Le renard ramena donc la jeune fille et dit au roi: « Tu m'a trompé, c'est une fille de vacher. Je reviendrai dans huit jours chercher la tienne. » Mais le huitième jour, les princesses revêtirent d'habits somptueux la fille d'un gardien d'oies, l'installèrent dans leur chambre et partirent. Le renard revint alors et dit: « Monte sur ma queue velue, Hurleburlebutz! Nous partons dans la forêt! » Quand ils arrivèrent à la clairière ensoleillée, dans la forêt, le renard dit de nouveau: « Descends et épouille-moi! » Et tandis qu'elle épouillait le renard, la jeune fille soupira et dit:
- Ah, où peuvent bien être mes oies, en ce moment?
- Que connais-tu aux oies?
- Oh, mais je les ai menées tous les jours au pré, avec mon père.
- Alors tu n'es pas la fille du roi! Monte sur ma queue velue, Hurleburlebutz! Nous rentrons au château!
Le renard la ramena et parla ainsi au roi: « Tu m'as trompé une nouvelle fois, c'était la fille d'un gardien d'oies. Je reviendrai encore une fois dans huit jours, et si tu ne me donnes pas ta fille ce jour-là, tu auras des ennuis. » Le roi prit peur et, quand le renard revint, il lui donna la princesse. « Monte sur ma queue velue, Hurleburlebutz! Nous partons dans la forêt! » lui dit le renard. La princesse dut donc quitter le château sur la queue du renard, et quand ils arrivèrent à la clairière ensoleillée, le renard lui dit, à elle aussi: « Descends et épouille-moi! » Mais quand il posa sa tête sur ses genoux, la princesse fondit en larmes et dit: « Je suis fille de roi et il me faut épouiller un renard. Si j'étais à la maison, dans ma chambre, je pourrais voir mes fleurs dans le jardin! » Le renard comprit alors que c'était la bonne fiancée et il prit la forme du petit homme blanc. À présent, il était le mari de la princesse, qui dut vivre avec lui dans une petite cabane, faire la cuisine et des travaux de couture pour lui, et cela dura un certain temps. Quant au petit homme, il faisait tout pour la rendre heureuse.

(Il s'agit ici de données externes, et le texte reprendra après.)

Olfr533 (MGI:MGI:3030367)
GO-CAM causal activity model. Organism: Mus musculus.

Annotated activities:
- Or12j4 acts causally upstream of or within G protein-coupled receptor signaling pathway [sequence alignment: PMID 14611657]
- Or12j4 acts causally upstream of or within sensory perception of smell [sequence alignment: PMID 14611657]
- Or12j4 has olfactory receptor activity [sequence alignment: PMID 14611657]
Other statements:
- Or12j4 (located in membrane) [sequence alignment: PMID 14611657]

Un jour, le petit homme dit à la princesse: « Je dois partir, mais il arrivera bientôt trois colombes blanches qui voleront au ras du sol. Attrape celle qui est au milieu et, quand tu l'auras, coupe-lui tout de suite la tête, mais garde toi bien d'en attraper une autre que celle du milieu, car il arrivera sinon un grand malheur. » Le petit homme s'en fut, et il ne se passa pas longtemps avant que trois colombes blanches arrivent. La princesse fît bien attention: elle saisit celle du milieu, puis elle prit un couteau et lui coupa la tête. Mais à peine celle-ci était-elle tombée par terre qu'un beau jeune prince apparut devant la princesse et lui dit: « Une fée m'avait ensorcelé: je devais être privé de ma forme humaine pendant sept ans et, ensuite, je devais voler, sous l'apparence d'une colombe, entourée de deux autres, auprès de mon épouse. Celle-ci devait alors m'attraper et me couper la tête, mais si elle ne m'attrapait pas ou qu'elle en attrapait une autre, tout eût été fini et il n'eût plus été possible de me délivrer. C'est pour cela que je t'ai prié de bien faire attention, car je suis le petit homme gris et tu es ma femme. » La princesse en fut heureuse et ils se rendirent ensemble chez son père et, à la mort de celui-ci, ils héritèrent de son royaume.